EXERCISE PROMPT
Only one stretch of the listing below is wanted. Give it again exactly, from the line with "- 8-amino-7-oxononanoate synthase 1" through the line with "- (S)-8-amino-7-oxononanoate synthase".

SUPPLIED DATA

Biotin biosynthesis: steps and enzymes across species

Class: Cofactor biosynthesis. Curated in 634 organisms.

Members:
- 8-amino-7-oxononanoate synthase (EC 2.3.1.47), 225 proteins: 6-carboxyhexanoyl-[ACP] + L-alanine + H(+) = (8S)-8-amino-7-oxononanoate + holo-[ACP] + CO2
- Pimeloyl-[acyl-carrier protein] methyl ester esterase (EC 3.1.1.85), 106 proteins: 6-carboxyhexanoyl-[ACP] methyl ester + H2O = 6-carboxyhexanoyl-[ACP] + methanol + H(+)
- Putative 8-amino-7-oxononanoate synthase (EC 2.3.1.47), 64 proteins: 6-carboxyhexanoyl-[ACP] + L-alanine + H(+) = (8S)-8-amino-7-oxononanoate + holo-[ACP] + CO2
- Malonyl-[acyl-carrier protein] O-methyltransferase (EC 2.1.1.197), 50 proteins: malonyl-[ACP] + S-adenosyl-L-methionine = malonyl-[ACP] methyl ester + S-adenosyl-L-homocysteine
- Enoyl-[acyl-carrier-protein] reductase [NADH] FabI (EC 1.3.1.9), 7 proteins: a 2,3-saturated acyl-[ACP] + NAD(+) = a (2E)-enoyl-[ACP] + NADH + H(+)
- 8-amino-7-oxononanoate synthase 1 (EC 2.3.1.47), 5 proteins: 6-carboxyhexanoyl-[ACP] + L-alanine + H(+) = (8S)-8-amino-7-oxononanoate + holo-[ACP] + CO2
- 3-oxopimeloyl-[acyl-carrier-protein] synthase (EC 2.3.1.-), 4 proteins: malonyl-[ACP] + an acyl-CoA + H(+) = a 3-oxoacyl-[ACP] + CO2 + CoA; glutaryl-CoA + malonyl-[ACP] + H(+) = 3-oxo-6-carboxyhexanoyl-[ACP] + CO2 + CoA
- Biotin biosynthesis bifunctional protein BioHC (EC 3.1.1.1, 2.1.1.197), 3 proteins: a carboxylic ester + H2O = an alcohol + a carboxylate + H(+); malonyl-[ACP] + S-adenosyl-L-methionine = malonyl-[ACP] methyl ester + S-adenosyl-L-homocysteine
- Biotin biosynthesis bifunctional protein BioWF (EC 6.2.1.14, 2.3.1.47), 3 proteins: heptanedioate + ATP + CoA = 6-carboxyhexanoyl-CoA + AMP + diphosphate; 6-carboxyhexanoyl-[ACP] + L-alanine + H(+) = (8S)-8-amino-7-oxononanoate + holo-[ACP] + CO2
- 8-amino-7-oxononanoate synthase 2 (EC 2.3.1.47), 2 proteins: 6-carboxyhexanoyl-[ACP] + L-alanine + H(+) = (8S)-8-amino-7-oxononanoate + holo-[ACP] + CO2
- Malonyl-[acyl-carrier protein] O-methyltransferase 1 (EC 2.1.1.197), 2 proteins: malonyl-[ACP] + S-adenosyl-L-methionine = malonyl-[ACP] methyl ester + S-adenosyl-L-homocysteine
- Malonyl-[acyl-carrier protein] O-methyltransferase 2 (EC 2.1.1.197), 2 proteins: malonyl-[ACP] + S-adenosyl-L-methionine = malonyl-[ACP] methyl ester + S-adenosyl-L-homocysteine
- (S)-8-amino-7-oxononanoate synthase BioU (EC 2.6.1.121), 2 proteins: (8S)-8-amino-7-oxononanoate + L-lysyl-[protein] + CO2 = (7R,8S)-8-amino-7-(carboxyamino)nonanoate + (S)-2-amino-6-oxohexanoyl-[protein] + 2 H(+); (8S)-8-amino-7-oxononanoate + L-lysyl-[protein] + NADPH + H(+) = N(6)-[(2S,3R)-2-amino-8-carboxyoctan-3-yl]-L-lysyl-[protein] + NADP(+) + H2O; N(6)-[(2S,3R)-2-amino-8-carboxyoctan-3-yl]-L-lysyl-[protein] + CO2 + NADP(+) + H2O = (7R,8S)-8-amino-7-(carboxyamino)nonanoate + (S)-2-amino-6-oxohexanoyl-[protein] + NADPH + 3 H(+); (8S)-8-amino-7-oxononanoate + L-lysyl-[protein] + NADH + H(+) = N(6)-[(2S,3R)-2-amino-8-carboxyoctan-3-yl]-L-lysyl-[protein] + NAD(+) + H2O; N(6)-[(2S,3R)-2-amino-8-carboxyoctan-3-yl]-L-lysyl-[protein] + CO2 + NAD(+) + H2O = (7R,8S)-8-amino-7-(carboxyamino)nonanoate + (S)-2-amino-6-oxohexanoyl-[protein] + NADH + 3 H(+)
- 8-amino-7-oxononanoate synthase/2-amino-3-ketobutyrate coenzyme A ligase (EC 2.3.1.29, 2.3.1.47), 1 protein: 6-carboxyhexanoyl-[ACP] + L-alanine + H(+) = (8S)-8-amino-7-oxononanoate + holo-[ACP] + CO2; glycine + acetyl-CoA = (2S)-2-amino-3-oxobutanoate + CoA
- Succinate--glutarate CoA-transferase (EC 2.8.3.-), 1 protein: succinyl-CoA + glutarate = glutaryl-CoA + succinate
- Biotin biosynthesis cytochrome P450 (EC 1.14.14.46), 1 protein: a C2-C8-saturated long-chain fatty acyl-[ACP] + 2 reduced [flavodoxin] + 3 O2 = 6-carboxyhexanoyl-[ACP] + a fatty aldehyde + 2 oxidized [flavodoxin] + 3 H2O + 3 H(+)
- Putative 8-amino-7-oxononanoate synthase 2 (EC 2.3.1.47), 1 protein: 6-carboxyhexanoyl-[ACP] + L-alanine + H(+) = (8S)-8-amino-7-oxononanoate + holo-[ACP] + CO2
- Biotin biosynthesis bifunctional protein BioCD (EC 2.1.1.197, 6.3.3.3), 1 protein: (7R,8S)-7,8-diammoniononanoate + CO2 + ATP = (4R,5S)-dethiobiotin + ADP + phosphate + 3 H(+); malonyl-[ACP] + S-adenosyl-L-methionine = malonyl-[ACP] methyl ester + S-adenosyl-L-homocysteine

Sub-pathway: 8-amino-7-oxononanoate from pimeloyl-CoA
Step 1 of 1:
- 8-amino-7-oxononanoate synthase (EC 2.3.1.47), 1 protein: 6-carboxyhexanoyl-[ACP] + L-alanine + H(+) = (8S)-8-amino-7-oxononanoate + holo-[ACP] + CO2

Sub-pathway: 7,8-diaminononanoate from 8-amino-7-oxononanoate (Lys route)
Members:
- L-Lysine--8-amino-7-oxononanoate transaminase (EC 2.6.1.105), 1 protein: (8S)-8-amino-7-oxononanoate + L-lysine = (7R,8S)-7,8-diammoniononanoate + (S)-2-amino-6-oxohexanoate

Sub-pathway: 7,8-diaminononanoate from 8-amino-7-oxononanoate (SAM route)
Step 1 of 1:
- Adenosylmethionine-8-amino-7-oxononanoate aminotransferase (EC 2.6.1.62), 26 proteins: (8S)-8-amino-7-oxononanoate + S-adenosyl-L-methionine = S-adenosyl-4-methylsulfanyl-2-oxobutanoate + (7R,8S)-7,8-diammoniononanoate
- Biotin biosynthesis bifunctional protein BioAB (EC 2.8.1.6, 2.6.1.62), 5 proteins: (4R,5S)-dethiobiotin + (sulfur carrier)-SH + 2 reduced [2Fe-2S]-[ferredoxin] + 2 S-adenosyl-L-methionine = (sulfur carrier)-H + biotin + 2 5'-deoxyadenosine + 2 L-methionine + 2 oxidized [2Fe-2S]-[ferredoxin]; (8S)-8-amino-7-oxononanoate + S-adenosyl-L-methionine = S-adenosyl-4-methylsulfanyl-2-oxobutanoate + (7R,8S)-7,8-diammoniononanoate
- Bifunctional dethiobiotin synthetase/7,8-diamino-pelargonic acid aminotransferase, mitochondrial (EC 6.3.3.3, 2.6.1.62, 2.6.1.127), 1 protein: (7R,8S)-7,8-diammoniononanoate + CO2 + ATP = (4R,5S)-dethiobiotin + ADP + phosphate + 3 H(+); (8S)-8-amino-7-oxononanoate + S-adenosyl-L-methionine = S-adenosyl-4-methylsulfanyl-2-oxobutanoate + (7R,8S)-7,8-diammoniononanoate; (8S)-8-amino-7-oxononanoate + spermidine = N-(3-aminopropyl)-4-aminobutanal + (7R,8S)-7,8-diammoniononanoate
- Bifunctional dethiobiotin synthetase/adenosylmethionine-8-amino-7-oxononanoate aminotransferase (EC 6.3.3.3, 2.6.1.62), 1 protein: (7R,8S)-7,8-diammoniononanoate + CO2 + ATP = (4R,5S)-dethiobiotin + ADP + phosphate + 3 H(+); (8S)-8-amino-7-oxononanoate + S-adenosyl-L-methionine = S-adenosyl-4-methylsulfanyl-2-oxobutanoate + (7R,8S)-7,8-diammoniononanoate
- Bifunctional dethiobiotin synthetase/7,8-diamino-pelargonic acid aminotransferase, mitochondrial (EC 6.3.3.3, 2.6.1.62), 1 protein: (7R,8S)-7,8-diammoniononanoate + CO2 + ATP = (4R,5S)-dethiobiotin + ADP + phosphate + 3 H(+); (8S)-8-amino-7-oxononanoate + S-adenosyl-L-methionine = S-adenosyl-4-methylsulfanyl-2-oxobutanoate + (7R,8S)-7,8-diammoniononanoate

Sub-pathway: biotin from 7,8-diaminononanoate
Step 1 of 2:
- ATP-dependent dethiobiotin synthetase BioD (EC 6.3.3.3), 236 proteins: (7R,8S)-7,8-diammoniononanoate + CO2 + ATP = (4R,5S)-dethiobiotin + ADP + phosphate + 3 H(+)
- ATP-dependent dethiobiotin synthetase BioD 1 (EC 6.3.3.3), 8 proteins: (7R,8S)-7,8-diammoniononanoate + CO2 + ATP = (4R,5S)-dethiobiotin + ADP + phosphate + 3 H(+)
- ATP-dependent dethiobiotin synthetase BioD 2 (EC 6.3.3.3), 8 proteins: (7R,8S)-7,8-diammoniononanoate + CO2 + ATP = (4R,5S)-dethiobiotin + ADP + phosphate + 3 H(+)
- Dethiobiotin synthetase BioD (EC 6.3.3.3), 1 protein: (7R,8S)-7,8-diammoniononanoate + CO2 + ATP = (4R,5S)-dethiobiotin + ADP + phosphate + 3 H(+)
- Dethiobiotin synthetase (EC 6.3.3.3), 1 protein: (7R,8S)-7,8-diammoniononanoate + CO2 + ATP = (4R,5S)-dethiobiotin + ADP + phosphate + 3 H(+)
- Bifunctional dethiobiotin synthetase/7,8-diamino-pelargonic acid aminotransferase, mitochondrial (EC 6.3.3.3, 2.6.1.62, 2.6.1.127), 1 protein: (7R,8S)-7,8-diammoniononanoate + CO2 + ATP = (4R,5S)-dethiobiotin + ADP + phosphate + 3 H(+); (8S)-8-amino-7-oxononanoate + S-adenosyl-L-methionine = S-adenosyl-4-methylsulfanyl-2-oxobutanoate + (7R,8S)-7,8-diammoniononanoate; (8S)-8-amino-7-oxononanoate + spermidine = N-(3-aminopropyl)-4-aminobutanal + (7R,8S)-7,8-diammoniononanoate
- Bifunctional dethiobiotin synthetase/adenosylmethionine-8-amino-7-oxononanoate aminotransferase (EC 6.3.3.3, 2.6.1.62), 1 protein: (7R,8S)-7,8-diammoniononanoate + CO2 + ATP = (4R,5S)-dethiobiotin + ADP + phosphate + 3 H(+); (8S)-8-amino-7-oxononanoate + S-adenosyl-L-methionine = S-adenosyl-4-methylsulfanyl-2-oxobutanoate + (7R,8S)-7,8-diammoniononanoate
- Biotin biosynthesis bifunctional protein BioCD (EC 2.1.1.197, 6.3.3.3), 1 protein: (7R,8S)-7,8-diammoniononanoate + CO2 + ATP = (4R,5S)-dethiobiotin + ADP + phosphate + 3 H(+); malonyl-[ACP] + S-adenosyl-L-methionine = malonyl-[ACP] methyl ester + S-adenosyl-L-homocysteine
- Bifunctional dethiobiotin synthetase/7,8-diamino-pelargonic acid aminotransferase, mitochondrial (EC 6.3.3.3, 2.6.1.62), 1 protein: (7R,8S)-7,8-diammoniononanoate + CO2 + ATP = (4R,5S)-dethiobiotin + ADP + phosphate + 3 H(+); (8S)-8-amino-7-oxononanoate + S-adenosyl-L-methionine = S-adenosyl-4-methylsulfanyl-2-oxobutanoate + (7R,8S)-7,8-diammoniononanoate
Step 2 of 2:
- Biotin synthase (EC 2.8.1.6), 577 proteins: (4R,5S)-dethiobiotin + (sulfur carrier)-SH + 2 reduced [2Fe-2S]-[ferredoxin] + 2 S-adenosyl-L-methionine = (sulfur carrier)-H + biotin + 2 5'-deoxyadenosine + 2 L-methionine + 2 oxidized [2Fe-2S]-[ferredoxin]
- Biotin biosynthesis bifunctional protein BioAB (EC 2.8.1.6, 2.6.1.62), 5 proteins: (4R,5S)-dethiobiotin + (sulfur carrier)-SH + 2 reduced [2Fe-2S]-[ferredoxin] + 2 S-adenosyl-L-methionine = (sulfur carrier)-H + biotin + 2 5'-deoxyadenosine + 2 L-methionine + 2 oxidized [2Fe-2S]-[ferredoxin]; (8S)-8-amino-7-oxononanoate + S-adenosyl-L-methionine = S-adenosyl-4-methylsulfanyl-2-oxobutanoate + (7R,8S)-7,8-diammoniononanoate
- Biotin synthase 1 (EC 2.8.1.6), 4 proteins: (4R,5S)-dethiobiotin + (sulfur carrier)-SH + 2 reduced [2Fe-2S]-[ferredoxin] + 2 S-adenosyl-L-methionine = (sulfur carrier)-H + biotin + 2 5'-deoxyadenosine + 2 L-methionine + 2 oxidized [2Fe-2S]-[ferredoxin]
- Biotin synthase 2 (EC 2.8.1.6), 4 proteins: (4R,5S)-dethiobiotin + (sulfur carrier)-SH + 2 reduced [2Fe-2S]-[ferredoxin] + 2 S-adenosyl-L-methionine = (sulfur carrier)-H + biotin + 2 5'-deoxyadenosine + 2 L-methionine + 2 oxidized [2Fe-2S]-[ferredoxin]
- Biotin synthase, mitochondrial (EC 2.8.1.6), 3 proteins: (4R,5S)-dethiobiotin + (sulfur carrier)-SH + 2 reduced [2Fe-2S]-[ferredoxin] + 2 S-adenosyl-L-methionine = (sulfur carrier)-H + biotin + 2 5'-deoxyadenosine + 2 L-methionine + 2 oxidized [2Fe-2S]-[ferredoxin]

ANSWER TO THE PROBLEM
- 8-amino-7-oxononanoate synthase 1 (EC 2.3.1.47), 5 proteins: 6-carboxyhexanoyl-[ACP] + L-alanine + H(+) = (8S)-8-amino-7-oxononanoate + holo-[ACP] + CO2
- 3-oxopimeloyl-[acyl-carrier-protein] synthase (EC 2.3.1.-), 4 proteins: malonyl-[ACP] + an acyl-CoA + H(+) = a 3-oxoacyl-[ACP] + CO2 + CoA; glutaryl-CoA + malonyl-[ACP] + H(+) = 3-oxo-6-carboxyhexanoyl-[ACP] + CO2 + CoA
- Biotin biosynthesis bifunctional protein BioHC (EC 3.1.1.1, 2.1.1.197), 3 proteins: a carboxylic ester + H2O = an alcohol + a carboxylate + H(+); malonyl-[ACP] + S-adenosyl-L-methionine = malonyl-[ACP] methyl ester + S-adenosyl-L-homocysteine
- Biotin biosynthesis bifunctional protein BioWF (EC 6.2.1.14, 2.3.1.47), 3 proteins: heptanedioate + ATP + CoA = 6-carboxyhexanoyl-CoA + AMP + diphosphate; 6-carboxyhexanoyl-[ACP] + L-alanine + H(+) = (8S)-8-amino-7-oxononanoate + holo-[ACP] + CO2
- 8-amino-7-oxononanoate synthase 2 (EC 2.3.1.47), 2 proteins: 6-carboxyhexanoyl-[ACP] + L-alanine + H(+) = (8S)-8-amino-7-oxononanoate + holo-[ACP] + CO2
- Malonyl-[acyl-carrier protein] O-methyltransferase 1 (EC 2.1.1.197), 2 proteins: malonyl-[ACP] + S-adenosyl-L-methionine = malonyl-[ACP] methyl ester + S-adenosyl-L-homocysteine
- Malonyl-[acyl-carrier protein] O-methyltransferase 2 (EC 2.1.1.197), 2 proteins: malonyl-[ACP] + S-adenosyl-L-methionine = malonyl-[ACP] methyl ester + S-adenosyl-L-homocysteine
- (S)-8-amino-7-oxononanoate synthase BioU (EC 2.6.1.121), 2 proteins: (8S)-8-amino-7-oxononanoate + L-lysyl-[protein] + CO2 = (7R,8S)-8-amino-7-(carboxyamino)nonanoate + (S)-2-amino-6-oxohexanoyl-[protein] + 2 H(+); (8S)-8-amino-7-oxononanoate + L-lysyl-[protein] + NADPH + H(+) = N(6)-[(2S,3R)-2-amino-8-carboxyoctan-3-yl]-L-lysyl-[protein] + NADP(+) + H2O; N(6)-[(2S,3R)-2-amino-8-carboxyoctan-3-yl]-L-lysyl-[protein] + CO2 + NADP(+) + H2O = (7R,8S)-8-amino-7-(carboxyamino)nonanoate + (S)-2-amino-6-oxohexanoyl-[protein] + NADPH + 3 H(+); (8S)-8-amino-7-oxononanoate + L-lysyl-[protein] + NADH + H(+) = N(6)-[(2S,3R)-2-amino-8-carboxyoctan-3-yl]-L-lysyl-[protein] + NAD(+) + H2O; N(6)-[(2S,3R)-2-amino-8-carboxyoctan-3-yl]-L-lysyl-[protein] + CO2 + NAD(+) + H2O = (7R,8S)-8-amino-7-(carboxyamino)nonanoate + (S)-2-amino-6-oxohexanoyl-[protein] + NADH + 3 H(+)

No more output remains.